══ AVAILABLE RECORDS ══

164. holo-[acyl-carrier-protein] synthase
   an apo-[LYS2 L-2-aminoadipyl-carrier-protein] + CoA => adenosine 3',5'-bisphosphate + a holo-[LYS2 L-2-aminoadipyl-carrier-protein] + H+  (cytosol)
   Genes: (BLU29_RS03985) or (BLU29_RS13965)

165. RXN-16765
   NADPH => 1,2-dihydro-β-NADP  (cytosol)

166. N-acetylmuramoyl-L-alanine amidase
   peptidoglycan dimer with pentapeptide stems (meso-diaminopimelate containing) + H2O => peptidoglycan dimer with a single pentapeptide stem (meso-diaminopimelate containing) + L-alanyl-γ-D-glutamyl-meso-2,6-diaminopimeloyl-D-alanyl-D-alanine  (cytosol)
   Genes: (BLU29_RS12390) or (BLU29_RS10020)

167. amidase
   2-hydroxyisobutyramide + H2O => 2-hydroxy-2-methylpropanoate + ammonium  (cytosol)
   Genes: (BLU29_RS10695) or (BLU29_RS17000)

168. RXN-17753
   carbamoyl phosphate => cyanate + phosphate + H+  (cytosol)

169. [(2-GlcNAc)-Rib-ol-P]n-[Gro-P]m-β-D-ManNAc-(1→4)-α-D-GlcNAc-P-peptidoglycan
   [(4-D-Ala)-(2-GlcNAc)-Rib-ol-P]n-Gro-P-Gro-P-β-D-ManNAc-(1→4)-α-D-GlcNAc-P-peptidoglycan + H2O => [(2-GlcNAc)-Rib-ol-P]n-Gro-P-Gro-P-β-D-ManNAc-(1→4)-α-D-GlcNAc-PP-peptidoglycan + D-alanine + H+  (cytosol)
   Genes: (BLU29_RS00835) or (BLU29_RS14370)

170. RXN-18031
   carbonic acid <=> hydrogencarbonate + H+  (cytosol)

171. RXN-18032
   hydrogencarbonate <=> carbonate + H+  (cytosol)

172. gamma-glutamyltransferase
   glutathione + glycyl-glycine => γ-L-glutamyl-glycylglycine + L-cysteinylglycine  (cytosol)
   Genes: (BLU29_RS06815) or (BLU29_RS06485)

173. RXN-18211
   3-ethyl-2-oxosuccinate + H+ => 2-oxovalerate + CO2  (cytosol)

174. 4-alpha-glucanotransferase
   a long-linear α-D-glucan + α-D-glucopyranose <=> 2 a short 1,4-α-D-glucan  (cytosol)
   Genes: (BLU29_RS07265) or (BLU29_RS06820)

175. dihydrofolate reductase
   a folate + NADPH + H+ => a 7,8-dihydrofolate + NADP+  (cytosol)
   Genes: BLU29_RS00830

176. RXN-18392
   2-dehydro-3-deoxy-D-octonate <=> 3-deoxy-α-D-manno-2-octulosonate  (cytosol)

177. oxidized purine nucleobase lesion DNA N-glycosylase
   a 7,8-dihydro-8-oxoguanine in DNA + H2O => 7,8-dihydro-8-oxoguanine + a 5'-phospho-[DNA] + a [DNA]-nucleotide-3'-phosphate + 4-oxo-2-pentenal + 2 H+  (cytosol)
   Genes: BLU29_RS10800

178. riboflavin biosynthesis protein RibF
   roseoflavin + ATP => roseoflavin 5'-phosphate + ADP + H+  (cytosol)
   Genes: BLU29_RS13220

179. riboflavin biosynthesis protein RibF
   roseoflavin 5'-phosphate + ATP + H+ => roseoflavin adenine dinucleotide + diphosphate  (cytosol)
   Genes: BLU29_RS13220

180. cob(I)yrinic acid a,c-diamide adenosyltransferase
   2 ATP + 2 cob(II)alamin + a [reduced flavoprotein] => 2 adenosylcobalamin + 2 triphosphate + an [oxidized flavoprotein] + 2 H+  (cytosol)
   Genes: BLU29_RS03000

181. cob(I)yrinic acid a,c-diamide adenosyltransferase
   2 ATP + 2 cob(II)yrinate a,c-diamide + a [reduced flavoprotein] => 2 adenosyl-cob(III)yrinate a,c-diamide + 2 triphosphate + an [oxidized flavoprotein] + 2 H+  (cytosol)
   Genes: BLU29_RS03000

182. cob(I)yrinic acid a,c-diamide adenosyltransferase
   2 ATP + 2 cob(II)alamin-[CblC-CblD complex] + a [reduced flavoprotein] + 2 an apo-["base-off/His-on" B12-enzyme] => 2 a holo-["base-off/His-on" B12-enzyme] + 2 triphosphate + an [oxidized flavoprotein] + 2 a [cyanocobalamin reductase CblC] + 2 a [cobalamin trafficking protein CblD]  (cytosol)
   Genes: BLU29_RS03000

183. cob(I)yrinic acid a,c-diamide adenosyltransferase
   2 ATP + 2 cob(II)alamin-[CblC-CblD complex] + a [reduced flavoprotein] + 2 an apo-methylmalonyl-CoA mutase => 2 triphosphate + 2 adenosylcobalamin-[methylmalonyl-CoA mutase] + an [oxidized flavoprotein] + 2 a [cyanocobalamin reductase CblC] + 2 a [cobalamin trafficking protein CblD]  (cytosol)
   Genes: BLU29_RS03000

184. holo-[acyl-carrier-protein] synthase
   an apo [peptidyl-carrier protein] + CoA => adenosine 3',5'-bisphosphate + a holo [peptidyl-carrier protein] + H+  (cytosol)
   Genes: (BLU29_RS03985) or (BLU29_RS13965)

185. tRNA lysidine(34) synthetase TilS
   a cytidine34 in tRNAIle2 + L-lysine + ATP => a lysidine34 in tRNAIle2 + AMP + diphosphate + 2 H+  (cytosol)
   Genes: BLU29_RS00990

186. D-aminoacyl-tRNA deacylase
   a glycyl-[tRNAAla] + H2O => glycine + a tRNAAla + H+  (cytosol)
   Genes: BLU29_RS15330

187. D-aminoacyl-tRNA deacylase
   a D-tyrosyl-[tRNATyr] + H2O => D-tyrosine + a tRNATyr + H+  (cytosol)
   Genes: BLU29_RS15330

188. D-aminoacyl-tRNA deacylase
   a D-aspartyl-[tRNAasp] + H2O => D-aspartate + tRNAasp + H+  (cytosol)
   Genes: BLU29_RS15330

189. D-aminoacyl-tRNA deacylase
   a D-tryptophanyl-[tRNATrp] + H2O => H+ + D-tryptophan + a tRNATrp  (cytosol)
   Genes: BLU29_RS15330

190. beta-galactosidase
   p-nitrophenyl-β-D-galactoside + H2O => 4-nitrophenol + Galactose + H+  (cytosol)
   Genes: BLU29_RS05375

191. apolipoprotein N-acyltransferase
   an (S-diacyl-sn-glyceryl)-L-cysteinyl-[apolipoprotein] + a phosphatidylethanolamine => an N-acyl-(S-diacyl-sn-glyceryl)-L-cysteinyl-[lipoprotein] + a 1-lysophosphatidylethanolamine + H+  (cytosol)
   Genes: BLU29_RS03875

192. RXN-20459
   S-adenosyl-L-methionine <=> (R)-S-adenosyl-L-methionine  (cytosol)

193. phosphatidate cytidylyltransferase
   CTP + a 1-acyl-2-arachidonoyl-sn-glycerol 3-phosphate + H+ => a CDP-1-acyl-2-arachidonoyl-glycerol + diphosphate  (cytosol)
   Genes: BLU29_RS13515

194. heme o synthase
   protoheme + geranylgeranyl diphosphate + H2O => ferroheme oP2 + diphosphate  (cytosol)
   Genes: BLU29_RS02565

195. OsmC family protein
   a reduced glutaredoxin + an organic hydroperoxide => an oxidized glutaredoxin + H2O + an alcohol  (cytosol)
   Genes: BLU29_RS03355

196. OsmC family protein
   a [lipoyl-carrier protein]-N6-[(R)-dihydrolipoyl]-L-lysine + an organic hydroperoxide => a [lipoyl-carrier protein]-N6-[(R)-lipoyl]-L-lysine + H2O + an alcohol  (cytosol)
   Genes: BLU29_RS03355

197. OsmC family protein
   2 glutathione + an organic hydroperoxide => glutathione disulfide + H2O + an alcohol  (cytosol)
   Genes: BLU29_RS03355

198. arylesterase
   4-nitrophenyl butanoate + H2O => 4-nitrophenol + butanoate + 2 H+  (cytosol)
   Genes: BLU29_RS11870

199. arylesterase
   4-nitrophenyl palmitate + H2O => 4-nitrophenol + palmitate + 2 H+  (cytosol)
   Genes: BLU29_RS11870

200. arylesterase
   phenyl acetate + H2O => phenol + acetate + H+  (cytosol)
   Genes: BLU29_RS11870

201. subclass B3 metallo-beta-lactamase
   ampicillin + H2O => (4S)-2-[(S)-[(2R)-2-amino-2-phenylacetamido](carboxylato)methyl]-5,5-dimethyl-1,3-thiazolidine-4-carboxylate + H+  (cytosol)
   Genes: BLU29_RS16475

202. sodium-translocating pyrophosphatase
   diphosphate [cytosol] + H2O [cytosol] + Na+ [cytosol] => 2 phosphate [cytosol] + H+ [cytosol] + Na+ [extracellular]
   Genes: BLU29_RS06415

203. tRNA-uridine aminocarboxypropyltransferase
   S-adenosyl-L-methionine + a uridine in tRNA => a 3-[(3S)-3-amino-3-carboxypropyl]-uridine in tRNA + S-methyl-5'-thioadenosine + H+  (cytosol)
   Genes: BLU29_RS08665

204. RXN-21230
   a 6,7-dihydropteridine => a 7,8-dihydropteridine  (cytosol)

205. oxidized purine nucleobase lesion DNA N-glycosylase
   a purine base lesion in DNA + H2O => a [DNA]-nucleotide-3'-phosphate + a 5'-phospho-[DNA] + 4-oxo-2-pentenal + a modified nucleobase  (cytosol)
   Genes: BLU29_RS10800

206. NADH dehydrogenase (ubiquinone)
   menaquinone-9 [cytosol] + 5 H+ [cytosol] + NADH [cytosol] => 4 H+ [extracellular] + menaquinol-9 [cytosol] + NAD+ [cytosol]
   Genes: (BLU29_RS09845) or (BLU29_RS09885) or (BLU29_RS09820) or (BLU29_RS09865)

207. NADH-quinone oxidoreductase subunit NuoB
   menaquinone-9 + NADH + H+ => menaquinol-9 + NAD+  (cytosol)
   Genes: (BLU29_RS09820) or (BLU29_RS09865) or (BLU29_RS09870)

208. malate:quinone oxidoreductase
   menaquinone-9 + (S)-malate => menaquinol-9 + oxaloacetate  (cytosol)
   Genes: BLU29_RS13070

209. citrate synthase
   glycolyl-CoA + H2O + oxaloacetate => 1,2-dihydroxypropane-1,2,3-tricarboxylate + CoA + H+  (cytosol)
   Genes: (BLU29_RS04000) or (BLU29_RS09010)

210. molybdenum cofactor guanylyltransferase
   MoO2-molybdopterin cofactor + molybdopterin + 2 GTP + 3 H+ => bis(guanylyl molybdopterin) cofactor + 2 diphosphate + H2O  (cytosol)
   Genes: (BLU29_RS10385) or (BLU29_RS00815)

═══

## PROBLEM REQUIREMENTS
When you answer, output each line of the data exactly as given, from its first line up to and including the one with "178. riboflavin biosynthesis protein RibF".

## SOLUTION TO THIS TASK
164. holo-[acyl-carrier-protein] synthase
   an apo-[LYS2 L-2-aminoadipyl-carrier-protein] + CoA => adenosine 3',5'-bisphosphate + a holo-[LYS2 L-2-aminoadipyl-carrier-protein] + H+  (cytosol)
   Genes: (BLU29_RS03985) or (BLU29_RS13965)

165. RXN-16765
   NADPH => 1,2-dihydro-β-NADP  (cytosol)

166. N-acetylmuramoyl-L-alanine amidase
   peptidoglycan dimer with pentapeptide stems (meso-diaminopimelate containing) + H2O => peptidoglycan dimer with a single pentapeptide stem (meso-diaminopimelate containing) + L-alanyl-γ-D-glutamyl-meso-2,6-diaminopimeloyl-D-alanyl-D-alanine  (cytosol)
   Genes: (BLU29_RS12390) or (BLU29_RS10020)

167. amidase
   2-hydroxyisobutyramide + H2O => 2-hydroxy-2-methylpropanoate + ammonium  (cytosol)
   Genes: (BLU29_RS10695) or (BLU29_RS17000)

168. RXN-17753
   carbamoyl phosphate => cyanate + phosphate + H+  (cytosol)

169. [(2-GlcNAc)-Rib-ol-P]n-[Gro-P]m-β-D-ManNAc-(1→4)-α-D-GlcNAc-P-peptidoglycan
   [(4-D-Ala)-(2-GlcNAc)-Rib-ol-P]n-Gro-P-Gro-P-β-D-ManNAc-(1→4)-α-D-GlcNAc-P-peptidoglycan + H2O => [(2-GlcNAc)-Rib-ol-P]n-Gro-P-Gro-P-β-D-ManNAc-(1→4)-α-D-GlcNAc-PP-peptidoglycan + D-alanine + H+  (cytosol)
   Genes: (BLU29_RS00835) or (BLU29_RS14370)

170. RXN-18031
   carbonic acid <=> hydrogencarbonate + H+  (cytosol)

171. RXN-18032
   hydrogencarbonate <=> carbonate + H+  (cytosol)

172. gamma-glutamyltransferase
   glutathione + glycyl-glycine => γ-L-glutamyl-glycylglycine + L-cysteinylglycine  (cytosol)
   Genes: (BLU29_RS06815) or (BLU29_RS06485)

173. RXN-18211
   3-ethyl-2-oxosuccinate + H+ => 2-oxovalerate + CO2  (cytosol)

174. 4-alpha-glucanotransferase
   a long-linear α-D-glucan + α-D-glucopyranose <=> 2 a short 1,4-α-D-glucan  (cytosol)
   Genes: (BLU29_RS07265) or (BLU29_RS06820)

175. dihydrofolate reductase
   a folate + NADPH + H+ => a 7,8-dihydrofolate + NADP+  (cytosol)
   Genes: BLU29_RS00830

176. RXN-18392
   2-dehydro-3-deoxy-D-octonate <=> 3-deoxy-α-D-manno-2-octulosonate  (cytosol)

177. oxidized purine nucleobase lesion DNA N-glycosylase
   a 7,8-dihydro-8-oxoguanine in DNA + H2O => 7,8-dihydro-8-oxoguanine + a 5'-phospho-[DNA] + a [DNA]-nucleotide-3'-phosphate + 4-oxo-2-pentenal + 2 H+  (cytosol)
   Genes: BLU29_RS10800

178. riboflavin biosynthesis protein RibF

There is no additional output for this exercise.